### Task details
Which lines run from the line with "7. magnesium transport" through the line with "10. L-arginine transport" in the entries below? Print them exactly, both ends included, and nothing more.

### Entries shown
One subsystem of Path2Models BMID000000140323, a genome-scale metabolic model of Mycoplasma pulmonis (strain UAB CTIP): 6 reactions and 1 gene.
The model assigns no subsystems; reactions are grouped by the KEGG pathway of their KEGG reaction. Arrows are two-way because the pipeline did not curate directions.

reaction | equation | compartment | EC | gene rule | PMID
dihydrofolate:NAD+ oxidoreductase | H(+) + NADH(2-) + folate <-> dihydrofolate(2-) + NAD(+) | intracellular | 1.5.1.3 | MYPU_5370 | -
5,6,7,8-tetrahydrofolate:NAD+ oxidoreductase | H(+) + NADH(2-) + dihydrofolate(2-) <-> (6S)-5,6,7,8-tetrahydrofolate + NAD(+) | intracellular | 1.5.1.3 | MYPU_5370 | -
5,6,7,8-tetrahydrofolate:NAD+ oxidoreductase | 2 H(+) + 2 NADH(2-) + folate <-> (6S)-5,6,7,8-tetrahydrofolate + 2 NAD(+) | intracellular | 1.5.1.3 | MYPU_5370 | -
5,6,7,8-tetrahydrofolate:NADP+ oxidoreductase | H(+) + dihydrofolate(2-) + NADPH <-> NADP(+) + (6S)-5,6,7,8-tetrahydrofolate | intracellular | 1.5.1.3 | MYPU_5370 | -
dihydrofolate:NADP+ oxidoreductase | H(+) + NADPH + folate <-> dihydrofolate(2-) + NADP(+) | intracellular | 1.5.1.3 | MYPU_5370 | -
5,6,7,8-tetrahydrofolate:NADP+ oxidoreductase | 2 H(+) + 2 NADPH + folate <-> 2 NADP(+) + (6S)-5,6,7,8-tetrahydrofolate | intracellular | 1.5.1.3 | MYPU_5370 | -

Subsystem: Folate biosynthesis
# Cardiolipin Biosynthesis CL(8:0/18:2(9Z,11Z)/19:0/i-21:0) (SMP0701804)

Organism: Rattus norvegicus
Category: Metabolite Pathway / Metabolic
Propagated by homology from SMP0241847

## Description
Cardiolipin (CL) is an important component of the inner mitochondrial membrane where it constitutes about 20% of the total lipid composition. It is essential for the optimal function of numerous enzymes that are involved in mitochondrial energy metabolism (Wikipedia). Cardiolipin biosynthesis occurs mainly in the mitochondria, but there also exists an alternative synthesis route for CDP-diacylglycerol that takes place in the endoplasmic reticulum. This second route may supplement this pathway. All membrane-localized enzymes are coloured dark green in the image. First, dihydroxyacetone phosphate (or glycerone phosphate) from glycolysis is used by the cytosolic enzyme glycerol-3-phosphate dehydrogenase [NAD(+)] to synthesize sn-glycerol 3-phosphate. Second, the mitochondrial outer membrane enzyme glycerol-3-phosphate acyltransferase esterifies an acyl-group to the sn-1 position of sn-glycerol 3-phosphate to form 1-acyl-sn-glycerol 3-phosphate (lysophosphatidic acid or LPA). Third, the enzyme 1-acyl-sn-glycerol-3-phosphate acyltransferase converts LPA into phosphatidic acid (PA or 1,2-diacyl-sn-glycerol 3-phosphate) by esterifying an acyl-group to the sn-2 position of the glycerol backbone. PA is then transferred to the inner mitochondrial membrane to continue cardiolipin synthesis. Fourth, magnesium-dependent phosphatidate cytidylyltransferase catalyzes the conversion of PA into CDP-diacylglycerol. Fifth, CDP-diacylglycerol--glycerol-3-phosphate 3-phosphatidyltransferase synthesizes phosphatidylglycerophosphate (PGP). Sixth, phosphatidylglycerophosphatase and protein-tyrosine phosphatase dephosphorylates PGP to form phosphatidylglycerol (PG). Last, cardiolipin synthase catalyzes the synthesis of cardiolipin by transferring a phosphatidyl group from a second CDP-diacylglycerol to PG. It requires a divalent metal cation cofactor.

## References
PMID 15057822, PMID 22673903, PMID 15489334, PMID 15632090
1196167.3 (emmamglass/PATHGENN): Transport
Organism: Listeria monocytogenes serotype 1/2a str. 10-4754
33 reactions.
The model file names no subsystems; reactions are grouped by the subsystem or pathway that their identifiers have in BiGG, VMH, KEGG or MetaCyc.

1. L-leucine transport via diffusion (extracellular to periplasm) (rxn08786_c)
   L-Leucine [extracellular] => L-Leucine [cytosol]

2. L-histidine transport via diffusion (extracellular to periplasm) (rxn08721_c)
   L-Histidine [extracellular] => L-Histidine [cytosol]

3. Potassium uptake (rxn05206_c), EC 1.A.1.-.-
   K+ [extracellular] => K+ [cytosol]

4. L-lysine transport via diffusion (extracellular to periplasm) (rxn08856_c)
   L-Lysine [extracellular] => L-Lysine [cytosol]

5. - (rxn32502_c)
   L-Glutamate [extracellular] + L-Proline [extracellular] => L-Glutamate [cytosol] + L-Proline [cytosol]

6. phosphate transport via diffusion (extracellular to periplasm) (rxn09121_c)
   Phosphate [extracellular] => Phosphate [cytosol]

7. magnesium transport in/out via permease (no H+) (rxn05616_c), EC 1.A.35.-.-
   Mg [extracellular] => Mg [cytosol]

8. Nicotinamide Transport (rxn10867_c)
   Nicotinamide [extracellular] => Nicotinamide [cytosol]

9. Hypoxanthine transport via diffusion (extracellular to periplasm) (rxn08737_c)
   HYXN [extracellular] => HYXN [cytosol]

10. L-arginine transport via diffusion (extracellular to periplasm) (rxn08155_c)
   L-Arginine [extracellular] => L-Arginine [cytosol]

11. tryptophan uptake (rxn05222_c)
   L-Tryptophan [extracellular] => L-Tryptophan [cytosol]

12. L-methionine transport via diffusion (extracellular to periplasm) (rxn08920_c)
   L-Methionine [extracellular] => L-Methionine [cytosol]

13. Riboflavin permease (rxn05224_c)
   Riboflavin [extracellular] => Riboflavin [cytosol]

14. L-tyrosine transport via diffusion (extracellular to periplasm) (rxn09339_c)
   L-Tyrosine [extracellular] => L-Tyrosine [cytosol]

15. Folate Transport (Plasma Membrane) (rxn29888_c)
   Folate [extracellular] => Folate [cytosol]

16. Trans-Rxnavi-26433.Ce.Brachyexp.2-Deoxyribose_2-Deoxyribose (rxn29369_c)
   Thyminose [extracellular] => Thyminose [cytosol]

17. cobalt (Co+2) transport via diffusion (extracellular to periplasm) (rxn08241_c)
   Co2+ [extracellular] => Co2+ [cytosol]

18. L-Leucine Transport In Via Sodium Symport (rxn05240_c)
   L-Leucine [extracellular] + Na+ [extracellular] => L-Leucine [cytosol] + Na+ [cytosol]

19. Pyridoxine active transporter (COG3601_c)
   H2O [cytosol] + ATP [cytosol] + Pyridoxol [extracellular] => ADP [cytosol] + Phosphate [cytosol] + H+ [cytosol] + Pyridoxol [cytosol]

20. L-isoleucine transport via diffusion (extracellular to periplasm) (rxn08747_c)
   L-Isoleucine [extracellular] => L-Isoleucine [cytosol]

21. calcium (Ca+2) transport via diffusion (extracellular to periplasm) (rxn08186_c)
   Ca2+ [extracellular] => Ca2+ [cytosol]

22. TRANS-RXN0-240.cp (rxn29122_c)
   BIOT [extracellular] => BIOT [cytosol]

23. manganese transport in via permease (no H+) (rxn08947_c)
   Mn2+ [extracellular] => Mn2+ [cytosol]

24. chloride (Cl-1) transport via diffusion (extracellular to periplasm) (rxn08234_c)
   Cl- [extracellular] => Cl- [cytosol]

25. Trans-Rxnbwi-115362.Ce.Maizeexp.Val_Val (rxn05245_c)
   L-Valine [extracellular] => L-Valine [cytosol]

26. L-cysteine transport via diffusion (extracellular to periplasm) (rxn08284_c)
   L-Cysteine [extracellular] => L-Cysteine [cytosol]

27. L-serine transport via diffusion (extracellular to periplasm) (rxn09248_c)
   L-Serine [extracellular] => L-Serine [cytosol]

28. Trans-Rxnbwi-115362.Ce.Maizeexp.Asn_Asn (rxn05220_c)
   L-Asparagine [extracellular] => L-Asparagine [cytosol]

29. Trans-Rxnbwi-115362.Ce.Maizeexp.Gly_Gly (rxn05218_c)
   Glycine [extracellular] => Glycine [cytosol]

30. glucose transport via diffusion (extracellular to periplasm) (rxn08617_c)
   D-Glucose [extracellular] => D-Glucose [cytosol]

31. L-glutamine transport via diffusion (extracellular to periplasm) (rxn08625_c)
   L-Glutamine [extracellular] => L-Glutamine [cytosol]

32. L-phenylalanine transport via diffusion (extracellular to periplasm) (rxn09118_c)
   L-Phenylalanine [extracellular] => L-Phenylalanine [cytosol]

33. L-threonine transport via diffusion (extracellular to periplasm) (rxn09307_c)
   L-Threonine [extracellular] => L-Threonine [cytosol]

### Answer section
7. magnesium transport in/out via permease (no H+) (rxn05616_c), EC 1.A.35.-.-
   Mg [extracellular] => Mg [cytosol]

8. Nicotinamide Transport (rxn10867_c)
   Nicotinamide [extracellular] => Nicotinamide [cytosol]

9. Hypoxanthine transport via diffusion (extracellular to periplasm) (rxn08737_c)
   HYXN [extracellular] => HYXN [cytosol]

10. L-arginine transport via diffusion (extracellular to periplasm) (rxn08155_c)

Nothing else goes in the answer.